*** GIVEN ENTRIES ***

# Coenzyme metabolism > iron-sulfur cluster assembly machinery > mitochondrial ISC system > export machinery > sulfhydryl oxidase (ERV1)

Organism: Lupinus albus
Source: MapMan bin assignment (PLAZA 5.0)

Genes assigned to this bin (1):
- Lalb_Chr24g0402091

Identifier: 7.11.2.3.2
Parent terms: is a Coenzyme metabolism > iron-sulfur cluster assembly machinery > mitochondrial ISC system > export machinery
- H+ [extracellular space] + 2-Phosphoglycolate [extracellular space] <-> 2-Phosphoglycolate [cytosol] + H+ [cytosol]. 2 Phosphoglycolate transport inout via proton symport, no gene assigned.
- 5-Methylthio-D-ribose [extracellular space] + H+ [extracellular space] <-> 5-Methylthio-D-ribose [cytosol] + H+ [cytosol]. 5 Methylthio D ribose transport inout via proton symport, no gene assigned.
- L Arabinitol [extracellular space] <-> L Arabinitol [cytosol]. L arabinitol transport via passive diffusion, no gene assigned.
- L-Arabinose [extracellular space] + H+ [extracellular space] <-> L-Arabinose [cytosol] + H+ [cytosol]. L-arabinose transport via proton symport, encoded by WP_020570237.1.
- L-Aspartate [extracellular space] + H+ [extracellular space] <-> L-Aspartate [cytosol] + H+ [cytosol]. L aspartate reversible transport via proton symport, encoded by WP_020567646.1.
- ATP [cytosol] + Calcium [cytosol] + H2O [cytosol] -> ADP [cytosol] + H+ [cytosol] + Phosphate [cytosol] + Calcium [extracellular space]. Calcium efflux  via ABC system (EC 3.6.3, 3.6.3.8), encoded by WP_020570091.1.
- ATP [cytosol] + Cadmium [cytosol] + H2O [cytosol] -> ADP [cytosol] + H+ [cytosol] + Phosphate [cytosol] + Cadmium [extracellular space]. Cadmium transport out via ABC system (EC 3.6.3.46), encoded by WP_020568865.1.
- Citrate [extracellular space] + H+ [extracellular space] + Nickel [extracellular space] -> Citrate [cytosol] + H+ [cytosol] + Nickel [cytosol]. Citrate transport in via Ni complex, no gene assigned.
- Co2+ [cytosol] <-> Co2+ [extracellular space]. Cobalt (Co+2) transport via diffusion (extracellular to cytoplasm), encoded by WP_020567194.1.
- ATP [cytosol] + Cu2+ [cytosol] + H2O [cytosol] -> ADP [cytosol] + H+ [cytosol] + Phosphate [cytosol] + Cu2+ [extracellular space]. Copper export via ATPase (EC 3.6.3.4), encoded by WP_020571083.1.
- Cytidine [extracellular space] + H+ [extracellular space] -> Cytidine [cytosol] + H+ [cytosol]. Cytidine transport in via proton symport, encoded by WP_020568096.1.
- D-Alanine [extracellular space] + H+ [extracellular space] <-> D-Alanine [cytosol] + H+ [cytosol]. D-alanine transport via proton symport, encoded by WP_020570196.1.
- H+ [extracellular space] + D-Serine [extracellular space] <-> H+ [cytosol] + D-Serine [cytosol]. D-serine transport via proton symport, encoded by WP_020570196.1.
- ATP [cytosol] + H2O [cytosol] + Ethanesulfonate [extracellular space] -> ADP [cytosol] + H+ [cytosol] + Phosphate [cytosol] + Ethanesulfonate [cytosol]. Ethanesulfonate transport via ABC system, no gene assigned.
- ATP [cytosol] + H2O [cytosol] + Fe2+ [extracellular space] -> ADP [cytosol] + Fe2+ [cytosol] + H+ [cytosol] + Phosphate [cytosol]. Iron (II) transport via ABC system, encoded by WP_020566740.1 or WP_020571162.1.
- D-Fructose [periplasm] + H+ [periplasm] -> D-Fructose [cytosol] + H+ [cytosol]. D-fructose transport in via proton symport (periplasm), encoded by WP_020570237.1.
- D-Galactonate [extracellular space] + H+ [extracellular space] <-> D-Galactonate [cytosol] + H+ [cytosol]. D-galactonate transport via proton symport, reversible, encoded by WP_020570267.1.
- D-Galactose [extracellular space] + H+ [extracellular space] -> D-Galactose [cytosol] + H+ [cytosol]. D galactose transport in via proton symport, encoded by WP_020570237.1.
- Phosphoenolpyruvate [cytosol] + Galactitol [extracellular space] -> Galactitol 1-phosphate [cytosol] + Pyruvate [cytosol]. Galactitol transport via PEP:Pyr PTS, no gene assigned.
- D-Galacturonate [extracellular space] + H+ [extracellular space] <-> D-Galacturonate [cytosol] + H+ [cytosol]. D-galacturonate transport via proton symport, reversible, encoded by WP_020570489.1 or WP_020571513.1.
- ATP [cytosol] + H2O [cytosol] + Glucomannan (n=6 repeat units, glc beta-1,4 man) [extracellular space] -> ADP [cytosol] + H+ [cytosol] + Phosphate [cytosol] + Glucomannan (n=6 repeat units, glc beta-1,4 man) [cytosol]. Glucomannan transport via ABC system, no gene assigned.
- H+ [extracellular space] + D Gluconate [extracellular space] -> H+ [cytosol] + D Gluconate [cytosol]. D gluconate transport via proton symport, encoded by WP_020571872.1.
- D-Gluconate [extracellular space] + H+ [extracellular space] <-> D-Gluconate [cytosol] + H+ [cytosol]. D-gluconate transport via proton symport, reversible, encoded by WP_020571722.1 or WP_020571872.1.
- D-Glucuronate [extracellular space] + H+ [extracellular space] <-> D-Glucuronate [cytosol] + H+ [cytosol]. D-glucuronate transport via proton symport, reversible, encoded by WP_020570489.1 or WP_020571513.1.
- ATP [cytosol] + H2O [cytosol] + Beta-1,3/1,4-glucan (Barley, n=6, Glc beta1->3,4 Glc) [extracellular space] -> ADP [cytosol] + H+ [cytosol] + Phosphate [cytosol] + Beta-1,3/1,4-glucan (Barley, n=6, Glc beta1->3,4 Glc) [cytosol]. Glucan transport via ATP transporter, no gene assigned.
- ATP [cytosol] + H2O [cytosol] + Beta-1,3/1,4-glucan (Barley, n=4, Glc beta1->3,4 Glc) [extracellular space] -> ADP [cytosol] + H+ [cytosol] + Phosphate [cytosol] + Beta-1,3/1,4-glucan (Barley, n=4, Glc beta1->3,4 Glc) [cytosol]. Glucan transport via ATP transporter, no gene assigned.
- L-Glutamate [extracellular space] + H+ [extracellular space] <-> L-Glutamate [cytosol] + H+ [cytosol]. L glutamate transport via proton symport  reversible, encoded by WP_020567646.1.
- L-Glutamate [extracellular space] + Sodium [extracellular space] -> L-Glutamate [cytosol] + Sodium [cytosol]. Na+/glutamate symport, encoded by WP_020567646.1.
- Glycine betaine [extracellular space] + H+ [extracellular space] <-> Glycine betaine [cytosol] + H+ [cytosol]. Glycine betaine transport via proton symport, reversible, no gene assigned.
- Glycerol [extracellular space] -> Glycerol [cytosol]. Glycerol transport via uniport (facilitated diffusion), encoded by WP_020567639.1.
- H+ [periplasm] + Hexadecanoate (n-C16:0) [periplasm] -> H+ [cytosol] + Hexadecanoate (n-C16:0) [cytosol]. Hexadecanoate transport via proton symport, encoded by WP_020566761.1.
- H+ [extracellular space] + L-Histidine [extracellular space] <-> H+ [cytosol] + L-Histidine [cytosol]. L histidine reversible transport via proton symport, encoded by WP_026231849.1.
- H+ [extracellular space] + 4-Hydroxyphenylacetate [extracellular space] <-> H+ [cytosol] + 4-Hydroxyphenylacetate [cytosol]. Ydroxyphenylacetate transport in via proton symporter, no gene assigned.
- H+ [extracellular space] + Myo-Inositol [extracellular space] <-> H+ [cytosol] + Myo-Inositol [cytosol]. Inositol transport in via proton symport, no gene assigned.
- ATP [cytosol] + H2O [cytosol] + Isethionate [extracellular space] -> ADP [cytosol] + H+ [cytosol] + Phosphate [cytosol] + Isethionate [cytosol]. Isethionate transport via ABC system, no gene assigned.
- Potassium [extracellular space] -> Potassium [cytosol]. Potassium transport via uniport (facilitated diffusion), encoded by WP_020570982.1.
- ATP [cytosol] + H2O [cytosol] + Laminaribiose [extracellular space] -> ADP [cytosol] + H+ [cytosol] + Phosphate [cytosol] + Laminaribiose [cytosol]. Laminoribiose transport via ABC-transporter, no gene assigned.
- H+ [extracellular space] + D-Malate [extracellular space] -> H+ [cytosol] + D-Malate [cytosol]. D malate transport in via proton symport, no gene assigned.
- L-Lactate [cytosol] + Sodium [cytosol] + 2 H+ [extracellular space] + L-Malate [extracellular space] -> 2 H+ [cytosol] + L-Malate [cytosol] + L-Lactate [extracellular space] + Sodium [extracellular space]. Malate HNa lactate antiporter, encoded by WP_020570031.1.
- ATP [cytosol] + H2O [cytosol] + Maltoheptaose [extracellular space] -> ADP [cytosol] + H+ [cytosol] + Maltoheptaose [cytosol] + Phosphate [cytosol]. MALTHPabc, no gene assigned.
- ATP [cytosol] + H2O [cytosol] + Magnesium [extracellular space] -> ADP [cytosol] + H+ [cytosol] + Magnesium [cytosol] + Phosphate [cytosol]. Magnesium transport via ABC system (EC 3.6.3.2), encoded by WP_020571051.1.
- Magnesium [extracellular space] -> Magnesium [cytosol]. Magnesium transport in/out via permease (no H+), encoded by WP_020567194.1.
- H+ [extracellular space] + Mn2+ [extracellular space] -> H+ [cytosol] + Mn2+ [cytosol]. Manganese transport in via proton symport, encoded by WP_020570488.1 or WP_020571635.1.
- H+ [periplasm] + Ammonium [periplasm] -> H+ [cytosol] + Ammonium [cytosol]. Ammonia ireversible transport (periplasm), encoded by WP_020570009.1.
- H+ [periplasm] + Undecaprenyl diphosphate galactose-rhamnose-mannose-abequose-acetyl [cytosol] -> H+ [cytosol] + Undecaprenyl diphosphate galactose-rhamnose-mannose-abequose-acetyl [periplasm]. O-antigen unit (O5) translocase, no gene assigned.
- Undecaprenyl diphosphate galactose-rhamnose-mannose-abequose-acetyl [periplasm] -> Undecaprenyl diphosphate galactose-rhamnose-mannose-abequose-acetyl [extracellular space]. O-antigen unit (O5) translocase, no gene assigned.
- Phthiocerol dimycocerosate A (Mtb) [cytosol] -> Phthiocerol dimycocerosate A (Mtb) [extracellular space]. Pdima translocase, no gene assigned.
- 3 Sodium [extracellular space] + Phosphate [extracellular space] -> 3 Sodium [cytosol] + Phosphate [cytosol]. Phosphate transport in/out via three Na+ symporter, encoded by WP_044101823.1.
- H+ [extracellular space] + O-Phospho-L-serine [extracellular space] <-> H+ [cytosol] + O-Phospho-L-serine [cytosol]. O Phospho L serine transport in via proton symport, no gene assigned.
- H+ [extracellular space] + Sulfate [extracellular space] -> H+ [cytosol] + Sulfate [cytosol]. Sulfate transport in via proton symport, encoded by WP_020567892.1 or WP_020571213.1.
- Sulfur [extracellular space] <-> Sulfur [cytosol]. Sulfur diffusion, encoded by spontaneous.
- ATP [cytosol] + H2O [cytosol] + Sulfoacetate [extracellular space] -> ADP [cytosol] + H+ [cytosol] + Phosphate [cytosol] + Sulfoacetate [cytosol]. Sulfoacetate transport via ABC system, no gene assigned.
- ATP [cytosol] + H2O [cytosol] + Sulfate [extracellular space] -> ADP [cytosol] + H+ [cytosol] + Phosphate [cytosol] + Sulfate [cytosol]. Sulfate transport via ABC system (EC 3.6.3.25), encoded by WP_020567892.1.
- Succinate [cytosol] + L-tartrate [extracellular space] <-> L-tartrate [cytosol] + Succinate [extracellular space]. Tartrate/succinate antiporter, no gene assigned.
- H+ [extracellular space] + Thymidine [extracellular space] -> H+ [cytosol] + Thymidine [cytosol]. Thymidine transport in via proton symport, encoded by WP_020568096.1.
- ATP [cytosol] + H2O [cytosol] + Thiosulfate [extracellular space] -> ADP [cytosol] + H+ [cytosol] + Phosphate [cytosol] + Thiosulfate [cytosol]. Thiosulfate transport via ABC system (EC 3.6.3.25), encoded by WP_020567892.1.
- ATP [cytosol] + H2O [cytosol] + Xylotriose [extracellular space] -> ADP [cytosol] + H+ [cytosol] + Phosphate [cytosol] + Xylotriose [cytosol]. Xylotriose ABC transport, no gene assigned.
- ATP [cytosol] + H2O [cytosol] + Xylan (4 backbone units, 1 glcur side chain) [extracellular space] -> ADP [cytosol] + H+ [cytosol] + Phosphate [cytosol] + Xylan (4 backbone units, 1 glcur side chain) [cytosol]. Oligo-xylan ABC transport, no gene assigned.
- ATP [cytosol] + H2O [cytosol] + Xylobiose [extracellular space] -> ADP [cytosol] + H+ [cytosol] + Phosphate [cytosol] + Xylobiose [cytosol]. Xylobiose ABC transport, no gene assigned.
- H+ [extracellular space] + D-Xylose [extracellular space] -> H+ [cytosol] + D-Xylose [cytosol]. D-xylose transport in via proton symport, encoded by WP_020570237.1.
Organism: Mus musculus (translated from human by orthology)
Evidence: text mining, prediction, high-throughput screens or automatic expansion of pathway diagrams; not curated as such by hand

Text-mined or predicted regulation:
1. Transcription factors without a cited paper, each regulates transcription of [this gene product]: Arid2, Deaf1, Nfya, Nfyb, Zeb1 [ReMap, DoRothEA confidence D]; Ctcf, Egr1, Esr1, Ets1, Fos, Foxa1, Hnf4a, Mitf, Tfap2c [PAZAR, DoRothEA confidence D]; Gata2 [ENCODE-proximal, PAZAR, DoRothEA confidence D]; Gata3 [JASPAR, PAZAR, DoRothEA confidence C]; Nr5a2 [HOCOMOCO, ReMap, DoRothEA confidence C]; Stat1 [ENCODE-proximal, HOCOMOCO, JASPAR, PAZAR, DoRothEA confidence C]

Target: C1qtnf6
Identifier: Q6IR41
Protein name: Complement C1q tumor necrosis factor-related protein 6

*** End of GIVEN ENTRIES ***

> **WORK INSTRUCTIONS**:
Using only the entries above, output the line with "Organism: Mus musculus", the line with "1. Transcription factors", and all lines between them, exactly as they stand.

> **OUTPUT FOR THIS EXERCISE**:
Organism: Mus musculus (translated from human by orthology)
Evidence: text mining, prediction, high-throughput screens or automatic expansion of pathway diagrams; not curated as such by hand

Text-mined or predicted regulation:
1. Transcription factors without a cited paper, each regulates transcription of [this gene product]: Arid2, Deaf1, Nfya, Nfyb, Zeb1 [ReMap, DoRothEA confidence D]; Ctcf, Egr1, Esr1, Ets1, Fos, Foxa1, Hnf4a, Mitf, Tfap2c [PAZAR, DoRothEA confidence D]; Gata2 [ENCODE-proximal, PAZAR, DoRothEA confidence D]; Gata3 [JASPAR, PAZAR, DoRothEA confidence C]; Nr5a2 [HOCOMOCO, ReMap, DoRothEA confidence C]; Stat1 [ENCODE-proximal, HOCOMOCO, JASPAR, PAZAR, DoRothEA confidence C]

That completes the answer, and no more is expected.